TASK DATA ▸

Path2Models BMID000000141905: Steroid hormone biosynthesis
Organism: Halorhodospira halophila (strain DSM 244 / SL1)
3 reactions and 3 genes.
The model assigns no subsystems; reactions are grouped by the KEGG pathway of their KEGG reaction. Arrows are two-way because the pipeline did not curate directions.

reaction | equation | compartment | EC | gene rule | PMID
MNXR3030_i: Testosterone:NADP+ 17-oxidoreductase | H(+) + androstenedione + NADPH <-> testosterone + NADP(+) | intracellular | 1.1.1.239, 1.1.1.51, 1.1.1.62, 1.1.1.63, 1.1.1.64 | MetaCyc_GI3I_955_MONOMER or MetaCyc_GI3I_1686_MONOMER | -
MNXR5672_i: Androsterone:NADP+ oxidoreductase | H(+) + 5alpha-androstane-3,17-dione + NADPH <-> NADP(+) + androsterone | intracellular | 1.1.1.209, 1.1.1.213, 1.1.1.50 | MetaCyc_GI3I_1362_MONOMER | -
MNXR3037_i: Pregnenolone:NAD+ 3-oxidoreductase | H(+) + NADH(2-) + progesterone <-> pregnenolone + NAD(+) | intracellular | 1.1.1.145, 1.1.1.51, 5.3.3.1 | MetaCyc_GI3I_955_MONOMER or MetaCyc_GI3I_1686_MONOMER | -

Genes: MetaCyc_GI3I_955_MONOMER, MetaCyc_GI3I_1686_MONOMER, MetaCyc_GI3I_1362_MONOMER
## Threonine biosynthesis, aspartate => homoserine => threonine (module M00018, complete in this genome)
(1) L-Aspartate <=> 4-Phospho-L-aspartate. Reaction R00480 (AFIC_000376), as in step 1 of module M00016.
(2) 4-Phospho-L-aspartate <=> L-Aspartate 4-semialdehyde. Reaction R02291 (AFIC_000295), as in step 2 of module M00016.
(3) L-Aspartate 4-semialdehyde <=> L-Homoserine. L-Homoserine + NAD+ <=> L-Aspartate 4-semialdehyde + NADH + H+ (R01773, EC 1.1.1.3). Catalysed by homoserine dehydrogenase: AFIC_001812. Alternatively: L-Homoserine + NADP+ <=> L-Aspartate 4-semialdehyde + NADPH + H+ (R01775, EC 1.1.1.3). Catalysed by homoserine dehydrogenase: AFIC_001812.
(4) L-Homoserine <=> O-Phospho-L-homoserine. ATP + L-Homoserine <=> ADP + O-Phospho-L-homoserine (R01771, EC 2.7.1.39). Catalysed by homoserine kinase type II: AFIC_002855.
(5) O-Phospho-L-homoserine <=> L-Threonine. O-Phospho-L-homoserine + H2O <=> L-Threonine + Orthophosphate (R01466, EC 4.2.3.1). Catalysed by threonine synthase: thrC (AFIC_002943).

## Adenine ribonucleotide degradation, AMP => Urate (module M00958, complete in this genome)
(1) AMP <=> IMP. Reaction R00181. No gene of this genome is placed on this step.
(2) IMP <=> Inosine. IMP + H2O <=> Inosine + Orthophosphate (R01126, EC 3.1.3.5). Catalysed by 5'/3'-nucleotidase: surE (AFIC_001643).
(3) From the substrate of step 1: AMP <=> Adenosine. AMP + H2O <=> Adenosine + Orthophosphate (R00183, EC 3.1.3.5). Catalysed by 5'/3'-nucleotidase: surE.
(4) Adenosine <=> Inosine. Adenosine + H2O <=> Inosine + Ammonia (R01560, EC 3.5.4.4). Catalysed by purine-nucleoside/S-methyl-5'-thioadenosine phosphorylase / adenosine deaminase: pgeF (AFIC_002737).
(5) Inosine <=> Hypoxanthine. Inosine + Orthophosphate <=> Hypoxanthine + alpha-D-Ribose 1-phosphate (R01863, EC 2.4.2.1). Catalysed by purine-nucleoside/S-methyl-5'-thioadenosine phosphorylase / adenosine deaminase: pgeF.
(6) Hypoxanthine <=> Xanthine. Hypoxanthine + NAD+ + H2O <=> Xanthine + NADH + H+ (R01768, EC 1.17.1.4). Catalysed by xanthine dehydrogenase YagR molybdenum-binding subunit: AFIC_001277; xanthine dehydrogenase YagS FAD-binding subunit: AFIC_001278; xanthine dehydrogenase YagT iron-sulfur-binding subunit: AFIC_001279.
(7) Xanthine <=> Urate. Xanthine + NAD+ + H2O <=> Urate + NADH + H+ (R02103, EC 1.17.1.4). Catalysed by xanthine dehydrogenase YagR molybdenum-binding subunit: AFIC_001277; xanthine dehydrogenase YagS FAD-binding subunit: AFIC_001278; xanthine dehydrogenase YagT iron-sulfur-binding subunit: AFIC_001279.

## Ornithine biosynthesis, glutamate => ornithine (module M00028, complete in this genome)
(1) L-Glutamate <=> N-Acetyl-L-glutamate. Acetyl-CoA + L-Glutamate <=> CoA + N-Acetyl-L-glutamate (R00259, EC 2.3.1.1). Catalysed by glutamate N-acetyltransferase / amino-acid N-acetyltransferase: argJ (AFIC_000387).
(2) N-Acetyl-L-glutamate <=> N-Acetyl-L-glutamate 5-phosphate. ATP + N-Acetyl-L-glutamate <=> ADP + N-Acetyl-L-glutamate 5-phosphate (R02649, EC 2.7.2.8). Catalysed by acetylglutamate kinase: argB (AFIC_000550).
(3) N-Acetyl-L-glutamate 5-phosphate <=> N-Acetyl-L-glutamate 5-semialdehyde. N-Acetyl-L-glutamate 5-semialdehyde + Orthophosphate + NADP+ <=> N-Acetyl-L-glutamate 5-phosphate + NADPH + H+ (R03443, EC 1.2.1.38). Catalysed by N-acetyl-gamma-glutamyl-phosphate reductase: argC (AFIC_001817).
(4) N-Acetyl-L-glutamate 5-semialdehyde <=> N-Acetylornithine. N-Acetylornithine + 2-Oxoglutarate <=> N-Acetyl-L-glutamate 5-semialdehyde + L-Glutamate (R02283, EC 2.6.1.11). Catalysed by acetylornithine/N-succinyldiaminopimelate aminotransferase: AFIC_002982.
(5) N-Acetylornithine <=> L-Ornithine. N-Acetylornithine + L-Glutamate <=> L-Ornithine + N-Acetyl-L-glutamate (R02282, EC 2.3.1.35). Catalysed by glutamate N-acetyltransferase / amino-acid N-acetyltransferase: argJ.

## Guanine ribonucleotide biosynthesis, IMP => GDP,GTP (module M00050, complete in this genome)
(1) IMP <=> Xanthosine 5'-phosphate. IMP + NAD+ + H2O <=> Xanthosine 5'-phosphate + NADH + H+ (R01130, EC 1.1.1.205). Catalysed by IMP dehydrogenase: guaB (AFIC_001952).
(2) Xanthosine 5'-phosphate <=> GMP. ATP + Xanthosine 5'-phosphate + Ammonia <=> AMP + Diphosphate + GMP (R01230, EC 6.3.5.2). Catalysed by GMP synthase (glutamine-hydrolysing): guaA (AFIC_001949). Alternatively: ATP + Xanthosine 5'-phosphate + L-Glutamine + H2O <=> AMP + Diphosphate + GMP + L-Glutamate (R01231, EC 6.3.5.2). Catalysed by GMP synthase (glutamine-hydrolysing): guaA.
(3) GMP <=> GDP. ATP + GMP <=> ADP + GDP (R00332, EC 2.7.4.8). Catalysed by guanylate kinase: gmk (AFIC_001907).
(4) GDP <=> GTP. ATP + GDP <=> ADP + GTP (R00330, EC 2.7.4.6). Catalysed by nucleoside-diphosphate kinase: ndk (AFIC_001892).

## Pyrimidine ribonucleotide biosynthesis, UMP => UDP/UTP,CDP/CTP (module M00052, complete in this genome)
(1) UMP <=> UDP. ATP + UMP <=> ADP + UDP (R00158, EC 2.7.4.22). Catalysed by uridylate kinase: pyrH (AFIC_001583).
(2) UDP <=> UTP. ATP + UDP <=> ADP + UTP (R00156, EC 2.7.4.6). Catalysed by nucleoside-diphosphate kinase: ndk.
(3) UTP <=> CTP. ATP + UTP + Ammonia <=> ADP + Orthophosphate + CTP (R00571, EC 6.3.4.2). Catalysed by CTP synthase: AFIC_001609. Alternatively: ATP + UTP + L-Glutamine + H2O <=> ADP + Orthophosphate + CTP + L-Glutamate (R00573, EC 6.3.4.2). Catalysed by CTP synthase: AFIC_001609.
(4) CTP <=> CDP. ATP + CDP <=> ADP + CTP (R00570, EC 2.7.4.6). Catalysed by nucleoside-diphosphate kinase: ndk.

## ADP-LDmanHep biosynthesis, sedoheptulose-7P => ADP-LDmanHep (module M00064, complete in this genome)
(1) Sedoheptulose 7-phosphate <=> D-glycero-beta-D-manno-Heptose 7-phosphate (R05645, EC 5.3.1.28). Catalysed by D-sedoheptulose 7-phosphate isomerase: AFIC_001072, AFIC_002643.
(2) D-glycero-beta-D-manno-Heptose 7-phosphate <=> D-glycero-beta-D-manno-Heptose 1,7-bisphosphate. ATP + D-glycero-beta-D-manno-Heptose 7-phosphate <=> ADP + D-glycero-beta-D-manno-Heptose 1,7-bisphosphate (R05646, EC 2.7.1.167). Catalysed by D-beta-D-heptose 7-phosphate kinase / D-beta-D-heptose 1-phosphate adenosyltransferase: rfaE1 (AFIC_001075).
(3) D-glycero-beta-D-manno-Heptose 1,7-bisphosphate <=> D-glycero-beta-D-manno-Heptose 1-phosphate. D-glycero-beta-D-manno-Heptose 1,7-bisphosphate + H2O <=> D-glycero-beta-D-manno-Heptose 1-phosphate + Orthophosphate (R05647, EC 3.1.3.82). Catalysed by D-glycero-D-manno-heptose 1,7-bisphosphate phosphatase: AFIC_001071.
(4) D-glycero-beta-D-manno-Heptose 1-phosphate <=> ADP-D-glycero-beta-D-manno-heptose. ATP + D-glycero-beta-D-manno-Heptose 1-phosphate <=> Diphosphate + ADP-D-glycero-beta-D-manno-heptose (R05644, EC 2.7.7.70). Catalysed by D-beta-D-heptose 7-phosphate kinase / D-beta-D-heptose 1-phosphate adenosyltransferase: rfaE1.
(5) ADP-D-glycero-beta-D-manno-heptose <=> ADP-L-glycero-beta-D-manno-heptose (R05176, EC 5.1.3.20). Catalysed by ADP-L-glycero-D-manno-heptose 6-epimerase: rfaD (AFIC_001074).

REQUIREMENT ▸ Report the number of lines in the material above that include the string "purine". Nothing else belongs in the answer.

RESULT OF THIS EXERCISE ▸ 2